Exercise requirements: Every line of the records below from the line with "- CTSG: ExTRI2; PMID 32813288" up to and including the line with "- DCK: ExTRI2; PMID 30158986" must be reproduced exactly, and no line outside that range.
● ● ● ●
- CALM2: ExTRI2; PMID 24042015
- CAMK2D: ExTRI2; PMID 23616565
- CAMK2G: ExTRI2; PMID 33369192
- CARM1 (coactivator associated arginine methyltransferase 1): TRRUST; PMID 20462455
- CASP8: ExTRI2; PMID 34573120
- CBS: ExTRI2; PMID 36711154
- CCL26: ExTRI2; PMID 35537355
- CCNG2: ExTRI2; PMID 25359525, 16497877
- CCS: ExTRI2; PMID 32114412
- CD19: ExTRI2; PMID 23499737
- CD2: ExTRI2; PMID 11046028
- CD24: ExTRI2; PMID 23300877, 30726934, 36138855
- CD28: ExTRI2, TRRUST; PMID 16365455, 35625673, 20520640, 12896977
- CD79B: ExTRI2; PMID 29891112
- CDC25A (cell division cycle 25A): ExTRI2; PMID 10982822
- CDC42: ExTRI2; PMID 31957805
- CDCA7: ExTRI2; PMID 34339079
- CDK8 (cyclin dependent kinase 8): ExTRI2; PMID 31945608
- CDKN3: ExTRI2; PMID 19728335
- CEACAM3: ExTRI2; PMID 17687334, 26566868
- CEBPB: ExTRI2; PMID 25888547
- CENPC: ExTRI2; PMID 10828444
- CHAT: TFactS
- CHD1L (chromodomain helicase DNA binding protein 1 like): ExTRI2; PMID 34588420
- CHEK1: ExTRI2; PMID 23764397
- CHIAP1: ExTRI2; PMID 12414938
- CISD2: ExTRI2; PMID 33062068
- CLDN18 (claudin 18): ExTRI2; PMID 20554518
- CNKSR1: ExTRI2; PMID 20383191
- CNTN1: TFactS
- COL6A1: ExTRI2; PMID 33609307
- CREM: ExTRI2; PMID 12706857
- CRIM1: ExTRI2; PMID 32697067
- CRTAC1: ExTRI2; PMID 31999475
- CRTC2: ExTRI2; PMID 36445360
- CS: ExTRI2; PMID 21984552
- CTDSP1: ExTRI2; PMID 10967134
- CTSG: ExTRI2; PMID 32813288
- CUL4B: ExTRI2; PMID 29377600
- CYP17A1: ExTRI2; PMID 15024051
- CYP27B1: ExTRI2, TRRUST, DoRothEA_A; PMID 19928584, 19275551
- CYP4F2: ExTRI2; PMID 18235092
- DACH1: ExTRI2; PMID 27110300
- DAD1: ExTRI2; PMID 15342391, 10962577
- DBI: ExTRI2; PMID 20345851
- DCK: ExTRI2; PMID 30158986
- DCLK1: NTNU Curated; PMID 18230685
- DGKK: ExTRI2; PMID 36959535
- DIABLO: ExTRI2; PMID 30016782
- DLK1: ExTRI2; PMID 25893293
- DNM1L: ExTRI2; PMID 24610934
- DPYSL3: ExTRI2; PMID 29601651
- DROSHA: ExTRI2; PMID 20433755
- DSC3: ExTRI2; PMID 23652796
- DVL1: ExTRI2; PMID 30041403
- E2F6: ExTRI2; PMID 31508283
- E2F7: ExTRI2; PMID 20003503
- EFNA5: ExTRI2; PMID 26777211
- EIF5A: NTNU Curated; PMID 24491565
- EP300: ExTRI2; PMID 19502793
- EPHA8: ExTRI2; PMID 19843184
- EPHB4: ExTRI2; PMID 34539874
- EPHX2 (epoxide hydrolase 2): ExTRI2; PMID 29295935, 12466973
- EPS8: ExTRI2; PMID 31497346
- ERAP1: ExTRI2, TRRUST; PMID 20103633
- ERBB4: ExTRI2; PMID 37491357
- ERCC1: ExTRI2; PMID 36799490
- ERLIN1: ExTRI2; PMID 33385400
- F8: TRRUST, TFactS, DoRothEA_A; PMID 10959692
- FABP3: ExTRI2; PMID 36358633
- FADS2: ExTRI2; PMID 36358633
REB1 (SGD:S000000253)
GO-CAM causal activity model. Organism: Saccharomyces cerevisiae S288C.

Annotated activities:
- REB1 acts in transcriptional start site selection at RNA polymerase II promoter [PMID 27601258]
- REB1 acts in regulation of transcription by RNA polymerase II [PMID 27601258]
- REB1 acts in termination of RNA polymerase II transcription [PMID 25479637]
- REB1 has sequence-specific DNA binding [PMID 25479637]
Other statements:
- REB1 (located in nucleoplasm) [PMID 20852627]
Fasl (MGI:MGI:99255)
Organism: Mus musculus
Type: Gene Ontology causal activity model

Annotated activities:
- Fasl acts causally upstream of or within release of sequestered calcium ion into cytosol by endoplasmic reticulum [PMID 26582200]
- Fasl acts causally upstream of or within obsolete positive regulation of cysteine-type endopeptidase activity [GO_REF:0000008]
- Fasl acts causally upstream of or within positive regulation of apoptotic process [PMID 14749367]
- Fasl acts causally upstream of or within extrinsic apoptotic signaling pathway via death domain receptors [PMID 26582200]
- Fasl acts causally upstream of or within retinal cell programmed cell death (occurs in retina) [PMID 14517994]
- Fasl acts causally upstream of or within apoptotic signaling pathway [PMID 15629131]
- Fasl acts causally upstream of or within extrinsic apoptotic signaling pathway via death domain receptors (occurs in mast cell; occurs in bone marrow) [PMID 15039234]
- Fasl acts causally upstream of or within retinal cell programmed cell death (occurs in optic cup) [PMID 14517994]
Other statements:
- Fasl (located in external side of plasma membrane (part of CD4-positive, alpha-beta T cell)) [PMID 16973387]
- Fasl (located in external side of plasma membrane (part of CD8-positive, alpha-beta T cell)) [PMID 16973387]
● ● ● ●
Problem solution:
- CTSG: ExTRI2; PMID 32813288
- CUL4B: ExTRI2; PMID 29377600
- CYP17A1: ExTRI2; PMID 15024051
- CYP27B1: ExTRI2, TRRUST, DoRothEA_A; PMID 19928584, 19275551
- CYP4F2: ExTRI2; PMID 18235092
- DACH1: ExTRI2; PMID 27110300
- DAD1: ExTRI2; PMID 15342391, 10962577
- DBI: ExTRI2; PMID 20345851
- DCK: ExTRI2; PMID 30158986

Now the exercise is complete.